Primary Care After-Hours Number or After-Hours Clinic

  • Some PCP clinics have a designated after-hours number to reach an on-call provider. They can answer urgent questions and help you determine if you need to come in during office hours, go to an emergency room or urgent care, or evaluate if your concern can be treated at home.
  • Some health systems also offer after-hours clinics for adults or children for needs that arise after the normal clinic hours that do not require emergency room or urgent care resources.
  • Cost may vary.

Urgent Care Centers and Walk-in Clinics

  • These centers and clinics fill the space between primary care clinics and emergency care or emergency rooms. They are generally walk-in clinics that are open for extended hours.
  • Urgent care clinics see patients on a first-come, first-served basis and treat acute illnesses and injuries that don’t warrant the expense of the emergency room. If you have ordinary illnesses like a cold or sore throat, a minor injury like a sprain, cut or fracture, need help with wound care or want to get a flu shot, urgent care is an excellent option if you cannot see your PCP.
  • Urgent care centers have MDs, APRNs and PAs on staff who can prescribe medications and order diagnostic tests and X-rays.
  • It’s good to call ahead or check your benefits to be sure the center accepts your insurance to avoid any out-of-network fees.
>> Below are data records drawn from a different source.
Organism: Homo sapiens
Source: Enrichr library DisGeNET
Set type: genes associated with a disease
Resource: https://www.disgenet.org

Genes (322):
ABCB1, ABCC1, ABCG2, ABL1, ADAM17, ADIPOQ, ADIPOR1, ADIPOR2, AKT1, AKT2, AMACR, AMPH, ANGPT1, ANGPT2, ANGPT4, ANO1, ANO7L1, ANXA5, APBA1, APBA2, APC, AREG, ARID1A, AURKA, AXL,
B9D1, BCL2, BCL2L11, BCL6, BCR, BID, BMP1, BOC, BRAF, BTC, C2CD3, CA10, CA11, CALCA, CASP1, CASP4, CBL, CBLIF, CC2D2A, CCK, CCKBR, CCNB1, CCND1, CCND3, CCNH,
CD34, CD3E, CD44, CDH1, CDK1, CDK2, CDK4, CDK6, CDKN1A, CDKN2A, CDKN2B, CDON, CGA, CHDH, CHEK2, CHGA, CIAO2A, CLEC11A, CLPTM1L, CMAS, COL22A1, COX8A, CRTAP, CSF1, CTAG1A,
CTAG1B, CTHRC1, CTNNA1, CTSL, CUX1, CYP1B1, CYP3A4, CYTIP, DAAM1, DACT1, DCTN6, DES, DIAPH1, DISP1, DMD, DYRK2, E2F1, EGFR, ELP4, ENG, EPHB2, ERBB2, EREG, ETS1, ETV1,
ETV6, EZR, FASN, FCGR1A, FCGR1CP, FER, FGF2, FGFR1, FGFR3, FGFR4, FIP1L1, FLT3, FOXF1, FSCN1, FYN, GAST, GCG, GHRL, GIP, GJA1, GLI1, GLI2, GLI3, GLIS2, GLP2R,
H2AX, HBEGF, HES1, HHAT, HHIP, HIF1A, HIPK1, HIPK2, HMGB1, HMOX1, HOTAIR, HOXC@, HSP90AA1, HSP90AA2P, HSP90AB1, HSPG2, HTC2, IFI27, IFT172, IFT52, IFT88, IGF1, IGF1R, IGF2, IGFBP3,
IGFBP5, IHH, INSR, IRAIN, KCNIP3, KCTD10, KCTD12, KDR, KIF3A, KIRREL1, KIRREL3, KIT, KITLG, KRAS, L1CAM, LDHA, LYZ, MAP2K1, MAPK1, MAPK14, MAPK8IP2, MAPKAPK2, MAX, MDM2, MEN1,
MET, MGMT, MIB1, MIR107, MIR125A, MIR133B, MIR134, MIR137, MIR17, MIR17HG, MIR210, MIR221, MIR222, MIR335, MIR34A, MIR370, MIR494, MIR504, MKI67, MLH1, MMP1, MMP2, MSLN, MTA1, MTAP,
MTOR, MTTP, NCOR1, NCR3, NDST1, NEDD9, NEFL, NES, NF1, NF2, NME7, NPC1, NRAS, NTRK1, NTRK3, NTSR1, OBSCN, PCNA, PDCD2, PDE3A, PDGFRA, PDGFRB, PDLIM5, PEBP1, PGPEP1,
PIK3CA, PIK3CB, PIK3CD, PIK3CG, PIK3R3, PKM, PLCB4, PNO1, PRCP, PRKCD, PRKCQ, PROM1, PRRT2, PRUNE2, PSMD9, PTBP1, PTCH1, PTCH2, PTEN, PTPN18, RAB23, RAB40B, RAD51, RARA, RB1,
RBMS3, RBPMS2, RET, RHOA, RIMS2, RITA1, ROR2, RPL24, RTN1, S100A1, S100B, SALL3, SARDH, SDHA, SDHB, SDHC, SDHD, SDS, SGSM3, SHH, SKP2, SLC22A4, SLC22A5, SLC25A16, SLC2A4,
SLITRK3, SMO, SMUG1, SNAI2, SOAT1, SPP1, SPRY4, SRC, SRRM2, SST, SSTR1, SSTR2, STK36, SUFU, TEK, TERT, TFRC, TGFBR2, TICAM2, TIE1, TK1, TK2, TKTL1, TLX2, TMED7,
TMED7-TICAM2, TMEM17, TMEM231, TP53, TP63, TULP3, TWIST1, TYK2, UROD, VCAN, VEGFA, VHL, WT1, ZBTB11, ZNF331, ZNF436, ZNF44, ZNF501, ZNF569, ZNF629, ZNF763, ZNRD2

Gene list: Gastrointestinal Stromal Tumors
Measles virus infection
Homo sapiens, Harmonizome dataset WikiPathways Pathways 2024

Link: https://www.wikipathways.org/pathways/WP4630.html
Set type: pathway
Association: protein-pathway associations from curated pathways
Measurement: association by literature curation

Genes (136):
ADAR, APAF1, BAD, BAK1, BAX, BBC3, BCL2, BCL2L1, BID, CASP3, CASP8, CASP9, CBLB, CCND1, CCND2, CCND3, CCNE1, CCNE2, CD209, CD28, CD3D, CD3E, CD3G, CD46, CDK2,
CDK4, CDK6, CDKN1B, CHUK, CLEC4M, CSNK2A1, CSNK2A2, CSNK2A3, CSNK2B, CYCS, EIF2AK1, EIF2AK2, EIF2AK3, EIF2AK4, EIF2S1, EIF3H, FADD, FAS, FASLG, FCGR2B, FOS, HSPA1A, HSPA1B, HSPA1L, HSPA2,
HSPA6, HSPA8, IFIH1, IFNA1, IFNA10, IFNA13, IFNA14, IFNA16, IFNA17, IFNA2, IFNA21, IFNA4, IFNA5, IFNA6, IFNA7, IFNA8, IFNAR1, IFNAR2, IFNB1, IKBKB, IKBKE, IKBKG, IL12A, IL12B, IL1A,
IL1B, IL2, IL2RA, IL2RB, IL2RG, IL6, IRAK1, IRAK4, IRF3, IRF7, IRF9, JAK1, JAK3, JUN, MAP3K7, MAPK10, MAPK8, MAPK9, MAVS, MSN, MX1, MYD88, NECTIN4, NFKB1, NFKB2,
NFKBIA, NFKBIB, OAS1, OAS2, OAS3, PIK3CA, PIK3CB, PIK3CD, PIK3R1, PIK3R2, PIK3R3, RAB9A, RAB9B, RACK1, RCHY1, RELA, RIGI, SLAMF1, STAT1, STAT2, STAT3, STAT5A, STAT5B, TAB2, TBK1,
TLR2, TLR4, TLR7, TLR9, TNFAIP3, TP53, TP73, TRADD, TRAF3, TRAF6, TYK2
Organism: Rattus norvegicus
Source: SMPDB, Enrichment Map gene sets
Note: members projected from human orthologs

Genes (34):
Entpd5 Gucy1b1 Adcy2 Impdh1 Nudt5 Pnp Adsl Prps1l1 Gda Nme6 Atic Pfas Pde10a Pde4d Atad1 Gart Guk1 Hprt1 Ada Txn1 Ampd1 Gucy1a2 Dguok Paics Gmps
Itpa Gmpr Ppat Xdh Nudt2 Rrm2 Aprt Entpd8 Adss2

Pathway: Xanthine Dehydrogenase Deficiency (Xanthinuria)
Identifier: SMP0000220
COACH syndrome
Rattus norvegicus, Alliance of Genome Resources disease annotations

A syndrome characterized by autosomal recessive inheritance of cerebellar vermis hypo/aplasia, oligophrenia, ataxia, ocular coloboma, and hepatic fibrosis that has material basis in homozygous or compound heterozygous mutation in one of 3 genes (TMEM67, CC2D2A, RPGRIP1L).

Identifier: DOID:0111589
Synonyms: cerebellar vermis hypo-aplasia, oligophrenia, ataxia congenital, coloboma, and hepatic fibrosis; cerebellar vermis hypo-aplasia, oligophrenia, congenital ataxia, ocular coloboma, and hepatic fibrosis; Gentile syndrome; Joubert syndrome with congenital hepatic fibrosis; Joubert syndrome with hepatic defect; JS-H
Parent terms: is a autosomal recessive disease; is a coloboma; is a cholestasis; is a syndrome; is a liver disease; is a Ataxia; is a Multiple Abnormalities
Evidence codes: IEA electronic annotation

Associated genes (3):
- Rpgrip1l (Rpgrip1-like): implicated via orthology, IEA based on RPGRIP1L (Hsa)
- Cc2d2a (coiled-coil and C2 domain containing 2A): implicated via orthology, IEA based on CC2D2A (Hsa)
- Tmem67 (transmembrane protein 67): implicated via orthology, IEA based on TMEM67 (Hsa)
glutamate 5-kinase activity
Escherichia coli K-12, Gene Ontology annotations

Catalysis of the reaction: L-glutamate + ATP = L-glutamyl 5-phosphate + ADP + H+.

Identifier: GO:0004349
Parent terms: is a phosphotransferase activity, carboxyl group as acceptor; is a amino acid kinase activity
Aspect: molecular function
Evidence codes: IBA biological aspect of ancestor; IDA direct assay; IEA electronic annotation

Genes annotated directly (1):
- proB (glutamate 5-kinase): enables, IDA PMID:16337196; IDA PMID:17069808; IDA PMID:6319365; IEA; 1 more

Generally, your costs will be lower than those incurred at emergency rooms but more than a copay to your PCP.
  • Urgent care clinics also may offer telehealth services. Inquire about the center’s available telemedicine urgent care options.

Virtual Health: Getting Care When and Where You Need It

  • Your health plan may include Virtual Health. You can visit with a doctor via video or phone 24/7, 365 days a year from a smartphone or laptop.
  • Wait times are typically 10 minutes or less to see a board-certified physician. You will likely see a different physician for each Virtual Health session, which makes it good for occasional use, but not a replacement for the continuity of having a PCP.
  • Some conditions seen include allergies, common cold, upset stomach, insect bites, sore throat, pink eye, urinary problems, and some viral illnesses.
  • Register for Virtual Health at com or through the Blueprint Portal app. It’s a good idea to register your account and set it up before you need it so it’s ready to go when you do.

Emergency care

  •  Emergency care or the emergency room is for actual emergencies. These include physical trauma, stroke, chest pain, uncontrolled bleeding, severely high fever, trouble breathing and other immediately dangerous conditions.
  • In any life-threatening emergency, call 9-1-1 for help or go directly to the nearest emergency care center or ER.
  • ER staff treat patients with the most severe, dangerous and urgent needs first. In nonemergent cases, this means you may experience a longer wait time and greater out-of-pocket costs.
  • ER providers stabilize patients who are having emergencies and then either admit them to the hospital or refer them for follow-up care with their PCP.
  • The benefit of an ER is that they are often established within a hospital or hospital system with ready access to specialized doctors and surgical care when needed.